_WORK TASK:_ Starting with the first line and ending with the one that holds "Substrates and products: 8-methyl-8-azabicyclo[3.2.1]octan-3-yl", retype the entries exactly.

_Stored data entries:_
Li, J.; van Belkum, M.J.; Vederas, J.C. Functional characterization of recombinant hyoscyamine 6beta-hydroxylase from Atropa belladonna (2012), Bioorg. Med. Chem., 20, 4356-4363.
Organisms: Atropa belladonna
Reaction and mechanism: L-hyoscyamine + 2-oxoglutarate + O2 = (6S)-hydroxyhyoscyamine + succinate + CO2 (proposed mechanism of epoxidation catalyzed by the enzyme, overview)
Natural substrates and products: L-hyoscyamine + 2-oxoglutarate + O2 -> (6S)-hydroxyhyoscyamine + succinate + CO2; hyoscyamine 6beta-hydroxylase, a 2-oxoglutarate-dependent dioxygenase, converts L-hyoscyamine to its 6,7-epoxy derivative, scopolamine, in two sequential steps. 6,7-Dehydrohyoscyamine, a potential precursor for the last step of epoxidation, is an obligatory intermediate in the biosynthesis of scopolamine
Substrates and products: 8-methyl-8-azabicyclo[3.2.1]octan-3-yl 2-(4-(dimethylamino)phenyl)acetate + 2-oxoglutarate + O2 -> ?; 8-methyl-8-azabicyclo[3.2.1]octan-3-yl benzoate + 2-oxoglutarate + O2 -> ?; hyoscyamine 6beta-hydroxylase, a 2-oxoglutarate-dependent dioxygenase, converts L-hyoscyamine to its 6,7-epoxy derivative, scopolamine, in two sequential steps. The catalytic efficiency of AbH6H, especially for the second oxidation, which is the reaction of EC 1.14.11.14, is low. The epoxidation step is much slower than the hydroxylation step. Substrate analogues 1-methylpiperidin-4-yl 2-phenylacetate, 8-methyl-8-azabicyclo[3.2.1]octan-3-yl 3-phenylpropanoate, 8-oxabicyclo[3.2.1]octan-3-yl 2-phenylacetate, and 4 are no substrates for the enzyme
Inhibitors (-): (1R,2R,4S,5S,7s)-7-{[(2S)-3-hydroxy-2-phenylpropanoyl]oxy}-9,9-dimethyl-3-oxa-9-azoniatricyclo[3.3.1.02,4]nonane (slight inhibition by the substrate analogue); 1-methylpiperidin-4-yl 2-phenylacetate; 6,7-Dehydrohyoscyamine; 8-methyl-8-azabicyclo[3.2.1]octan-3-yl 2-(4-(dimethylamino)phenyl)acetate; 8-methyl-8-azabicyclo[3.2.1]octan-3-yl 3-phenylpropanoate; 8-methyl-8-azabicyclo[3.2.1]octan-3-yl benzoate; 8-oxabicyclo[3.2.1]octan-3-yl 2-phenylacetate; synthesis and inhibitory potencies of substrate analogues, overview. No inhibition by substrate analogues 1-methylpiperidin-4-yl 2-phenylacetate, 8-methyl-8-azabicyclo[3.2.1]octan-3-yl 3-phenylpropanoate, and 8-oxabicyclo[3.2.1]octan-3-yl 2-phenylacetate
KM: 0.0521 mM for L-hyoscyamine (pH 7.6, 34°C, recombinant enzyme)
Function: the nitrogen atom in the tropane ring of L-hyoscyamine plays an important role in substrate recognition. Proposed mechanism of epoxidation catalyzed by H6H, overview
Subunits: monomer (1 * 39238, recombinant enzyme, mass spectrometry, 1 * 39369, sequence calculation)
Molecular weight: 39238 Da (1 * 39238, recombinant enzyme, mass spectrometry, 1 * 39369, sequence calculation); 39369 Da (1 * 39238, recombinant enzyme, mass spectrometry, 1 * 39369, sequence calculation)
pH optimum: 7.6 (recombinant enzyme)
Temperature optimum: 34 °C (recombinant enzyme)
Storage: -20°C, purified recombinant enzyme, 20 mM phosphate, 2 months, loss of approximately 20% of activity; 4°C, purified recombinant enzyme, 20 mM phosphate, 4 days, loss of over 50% activity
Cloning: DNA and amino acid sequence determination and analysis, overexpression of N- or C-terminally His-tagged enzyme in Escherichia coli strain BL21 (DE3), AbH6H loses of the first amino acid methionine during transcription
Purification: recombinant N- or C-terminally His-tagged from Escherichia coli by nickel affinity chromatography
Names used: H6H; hyoscyamine 6beta-hydroxylase

Kai, G.; Liu, Y.; Wang, X.; Yang, S.; Fu, X.; Luo, X.; Liao, P. Functional identification of hyoscyamine 6beta-hydroxylase from Anisodus acutangulus and overproduction of scopolamine in genetically-engineered Escherichia coli (2011), Biotechnol. Lett., 33, 1361-1365.
Organisms: Anisodus acutangulus
Natural substrates and products: L-hyoscyamine + 2-oxoglutarate + O2 -> (6S)-hydroxyhyoscyamine + succinate + CO2
Substrates and products: the enzyme also catalyzes the reaction of EC 1.14.11.14
Function: metabolism (hyoscyamine 6beta-hydroxylase converts hyoscyamine to scopolamine in the last step of scopolamine biosynthetic pathway)
Subunits: x * 64000, recombinant GST-tagged enzyme, SDS-PAGE, x * 43000, recombinant His-tagged enzyme, SDS-PAGE
Molecular weight: 43000 Da (x * 64000, recombinant GST-tagged enzyme, SDS-PAGE, x * 43000, recombinant His-tagged enzyme, SDS-PAGE); 64000 Da (x * 64000, recombinant GST-tagged enzyme, SDS-PAGE, x * 43000, recombinant His-tagged enzyme, SDS-PAGE)
Cloning: DNA and amino acid sequence determination and analysis, overexpression of N-terminally His- or GST-tagged enzyme in Escherichia coli strain BL21 (DE3)
Purification: recombinant N-terminally His- or GST-tagged enzyme from Escherichia coli strain BL21 (DE3) by nickel or glutathione affinity chromatography, respectively
Names used: H6H; hyoscyamine 6beta-hydroxylase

_WRITTEN RESPONSE:_
Li, J.; van Belkum, M.J.; Vederas, J.C. Functional characterization of recombinant hyoscyamine 6beta-hydroxylase from Atropa belladonna (2012), Bioorg. Med. Chem., 20, 4356-4363.
Organisms: Atropa belladonna
Reaction and mechanism: L-hyoscyamine + 2-oxoglutarate + O2 = (6S)-hydroxyhyoscyamine + succinate + CO2 (proposed mechanism of epoxidation catalyzed by the enzyme, overview)
Natural substrates and products: L-hyoscyamine + 2-oxoglutarate + O2 -> (6S)-hydroxyhyoscyamine + succinate + CO2; hyoscyamine 6beta-hydroxylase, a 2-oxoglutarate-dependent dioxygenase, converts L-hyoscyamine to its 6,7-epoxy derivative, scopolamine, in two sequential steps. 6,7-Dehydrohyoscyamine, a potential precursor for the last step of epoxidation, is an obligatory intermediate in the biosynthesis of scopolamine
Substrates and products: 8-methyl-8-azabicyclo[3.2.1]octan-3-yl 2-(4-(dimethylamino)phenyl)acetate + 2-oxoglutarate + O2 -> ?; 8-methyl-8-azabicyclo[3.2.1]octan-3-yl benzoate + 2-oxoglutarate + O2 -> ?; hyoscyamine 6beta-hydroxylase, a 2-oxoglutarate-dependent dioxygenase, converts L-hyoscyamine to its 6,7-epoxy derivative, scopolamine, in two sequential steps. The catalytic efficiency of AbH6H, especially for the second oxidation, which is the reaction of EC 1.14.11.14, is low. The epoxidation step is much slower than the hydroxylation step. Substrate analogues 1-methylpiperidin-4-yl 2-phenylacetate, 8-methyl-8-azabicyclo[3.2.1]octan-3-yl 3-phenylpropanoate, 8-oxabicyclo[3.2.1]octan-3-yl 2-phenylacetate, and 4 are no substrates for the enzyme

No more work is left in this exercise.